[Records from a dataset]

*** Block opens ***

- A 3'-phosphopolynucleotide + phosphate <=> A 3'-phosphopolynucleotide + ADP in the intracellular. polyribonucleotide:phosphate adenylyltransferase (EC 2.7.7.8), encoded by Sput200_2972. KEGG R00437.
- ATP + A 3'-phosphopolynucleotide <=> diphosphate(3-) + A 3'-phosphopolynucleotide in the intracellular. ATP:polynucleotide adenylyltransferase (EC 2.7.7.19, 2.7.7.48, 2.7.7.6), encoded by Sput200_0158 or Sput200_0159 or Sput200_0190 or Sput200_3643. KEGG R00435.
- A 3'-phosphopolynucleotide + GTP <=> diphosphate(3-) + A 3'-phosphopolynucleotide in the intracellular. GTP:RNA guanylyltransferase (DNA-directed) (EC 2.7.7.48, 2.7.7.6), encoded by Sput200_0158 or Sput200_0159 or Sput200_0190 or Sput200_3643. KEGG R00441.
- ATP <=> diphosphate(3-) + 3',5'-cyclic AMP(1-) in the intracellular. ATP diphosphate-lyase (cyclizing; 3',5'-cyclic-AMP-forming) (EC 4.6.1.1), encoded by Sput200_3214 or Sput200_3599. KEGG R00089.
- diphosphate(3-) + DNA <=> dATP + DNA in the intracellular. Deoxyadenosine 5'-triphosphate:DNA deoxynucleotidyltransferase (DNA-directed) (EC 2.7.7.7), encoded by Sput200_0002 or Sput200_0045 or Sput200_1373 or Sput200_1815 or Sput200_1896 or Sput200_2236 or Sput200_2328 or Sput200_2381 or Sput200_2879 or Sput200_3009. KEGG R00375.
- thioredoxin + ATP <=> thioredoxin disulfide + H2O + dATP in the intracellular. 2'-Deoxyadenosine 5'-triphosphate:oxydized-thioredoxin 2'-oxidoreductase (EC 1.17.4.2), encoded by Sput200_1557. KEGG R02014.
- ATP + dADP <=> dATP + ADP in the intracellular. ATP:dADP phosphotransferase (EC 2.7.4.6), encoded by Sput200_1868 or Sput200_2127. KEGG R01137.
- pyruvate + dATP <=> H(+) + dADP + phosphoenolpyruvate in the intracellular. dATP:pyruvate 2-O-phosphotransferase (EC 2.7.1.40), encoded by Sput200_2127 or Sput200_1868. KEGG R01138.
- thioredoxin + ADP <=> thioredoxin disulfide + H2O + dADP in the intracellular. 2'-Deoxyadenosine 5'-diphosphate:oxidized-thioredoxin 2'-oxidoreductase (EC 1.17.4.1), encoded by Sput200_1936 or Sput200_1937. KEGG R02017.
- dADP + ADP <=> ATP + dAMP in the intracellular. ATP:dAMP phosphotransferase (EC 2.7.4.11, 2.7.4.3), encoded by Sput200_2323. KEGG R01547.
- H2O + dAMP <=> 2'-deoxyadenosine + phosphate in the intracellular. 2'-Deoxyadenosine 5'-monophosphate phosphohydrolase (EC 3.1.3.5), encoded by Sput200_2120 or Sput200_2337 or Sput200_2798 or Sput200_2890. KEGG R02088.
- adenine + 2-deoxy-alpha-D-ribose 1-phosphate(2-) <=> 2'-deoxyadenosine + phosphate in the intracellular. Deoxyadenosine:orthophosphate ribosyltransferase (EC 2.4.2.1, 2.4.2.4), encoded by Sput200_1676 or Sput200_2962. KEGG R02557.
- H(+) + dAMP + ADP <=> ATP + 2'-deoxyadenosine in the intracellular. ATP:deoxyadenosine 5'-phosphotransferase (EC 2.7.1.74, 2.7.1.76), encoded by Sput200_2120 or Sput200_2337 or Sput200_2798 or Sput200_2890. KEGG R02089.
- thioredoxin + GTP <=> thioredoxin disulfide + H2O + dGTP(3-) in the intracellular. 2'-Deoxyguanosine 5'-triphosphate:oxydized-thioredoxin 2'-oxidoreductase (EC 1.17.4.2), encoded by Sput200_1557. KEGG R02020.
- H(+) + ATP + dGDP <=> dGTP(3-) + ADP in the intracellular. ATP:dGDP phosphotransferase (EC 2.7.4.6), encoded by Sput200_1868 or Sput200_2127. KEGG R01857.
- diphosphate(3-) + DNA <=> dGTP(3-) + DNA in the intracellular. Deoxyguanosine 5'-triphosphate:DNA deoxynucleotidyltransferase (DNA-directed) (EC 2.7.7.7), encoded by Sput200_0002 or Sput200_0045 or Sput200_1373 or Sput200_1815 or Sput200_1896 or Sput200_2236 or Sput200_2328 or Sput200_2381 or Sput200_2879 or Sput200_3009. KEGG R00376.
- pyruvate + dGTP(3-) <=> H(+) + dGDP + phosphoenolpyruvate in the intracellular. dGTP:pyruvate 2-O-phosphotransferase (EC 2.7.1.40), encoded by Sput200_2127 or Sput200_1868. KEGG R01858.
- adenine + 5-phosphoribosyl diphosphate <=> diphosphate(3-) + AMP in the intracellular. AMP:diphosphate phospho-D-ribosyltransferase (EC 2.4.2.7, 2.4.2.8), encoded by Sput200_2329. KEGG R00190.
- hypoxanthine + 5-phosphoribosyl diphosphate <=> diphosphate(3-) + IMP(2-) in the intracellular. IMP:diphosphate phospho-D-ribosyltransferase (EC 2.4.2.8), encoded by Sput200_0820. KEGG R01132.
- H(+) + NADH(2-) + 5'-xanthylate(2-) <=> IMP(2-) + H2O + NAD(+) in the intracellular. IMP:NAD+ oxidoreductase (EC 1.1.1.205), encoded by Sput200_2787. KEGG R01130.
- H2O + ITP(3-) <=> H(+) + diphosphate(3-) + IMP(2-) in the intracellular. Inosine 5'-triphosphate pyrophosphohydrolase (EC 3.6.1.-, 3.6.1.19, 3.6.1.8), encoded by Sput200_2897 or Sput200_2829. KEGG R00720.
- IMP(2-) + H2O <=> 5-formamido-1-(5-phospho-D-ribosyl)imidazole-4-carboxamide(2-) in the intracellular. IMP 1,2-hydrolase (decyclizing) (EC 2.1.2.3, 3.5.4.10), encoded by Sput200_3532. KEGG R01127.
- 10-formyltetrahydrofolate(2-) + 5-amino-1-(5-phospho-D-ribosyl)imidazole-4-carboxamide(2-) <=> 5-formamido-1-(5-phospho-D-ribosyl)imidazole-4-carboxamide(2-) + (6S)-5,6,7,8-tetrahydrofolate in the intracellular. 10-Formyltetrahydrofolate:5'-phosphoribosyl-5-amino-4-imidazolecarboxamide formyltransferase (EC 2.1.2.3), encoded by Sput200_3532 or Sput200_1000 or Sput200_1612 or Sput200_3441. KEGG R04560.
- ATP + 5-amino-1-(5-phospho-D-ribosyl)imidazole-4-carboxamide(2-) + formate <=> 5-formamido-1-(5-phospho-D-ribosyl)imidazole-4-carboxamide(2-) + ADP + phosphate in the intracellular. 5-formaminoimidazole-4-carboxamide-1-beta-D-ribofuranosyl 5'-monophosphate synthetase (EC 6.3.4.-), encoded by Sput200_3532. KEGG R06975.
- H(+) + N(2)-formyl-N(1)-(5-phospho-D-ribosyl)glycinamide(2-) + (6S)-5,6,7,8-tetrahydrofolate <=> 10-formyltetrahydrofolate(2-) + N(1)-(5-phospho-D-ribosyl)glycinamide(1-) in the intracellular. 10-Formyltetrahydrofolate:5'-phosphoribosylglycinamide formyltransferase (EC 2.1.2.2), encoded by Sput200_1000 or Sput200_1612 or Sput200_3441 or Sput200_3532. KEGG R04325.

*** Block closes ***

▶ Action item
Whenever a line in the data holds "pyruvate", copy that line.

▶ Answer to the problem
- pyruvate + dATP <=> H(+) + dADP + phosphoenolpyruvate in the intracellular. dATP:pyruvate 2-O-phosphotransferase (EC 2.7.1.40), encoded by Sput200_2127 or Sput200_1868. KEGG R01138.
- pyruvate + dGTP(3-) <=> H(+) + dGDP + phosphoenolpyruvate in the intracellular. dGTP:pyruvate 2-O-phosphotransferase (EC 2.7.1.40), encoded by Sput200_2127 or Sput200_1868. KEGG R01858.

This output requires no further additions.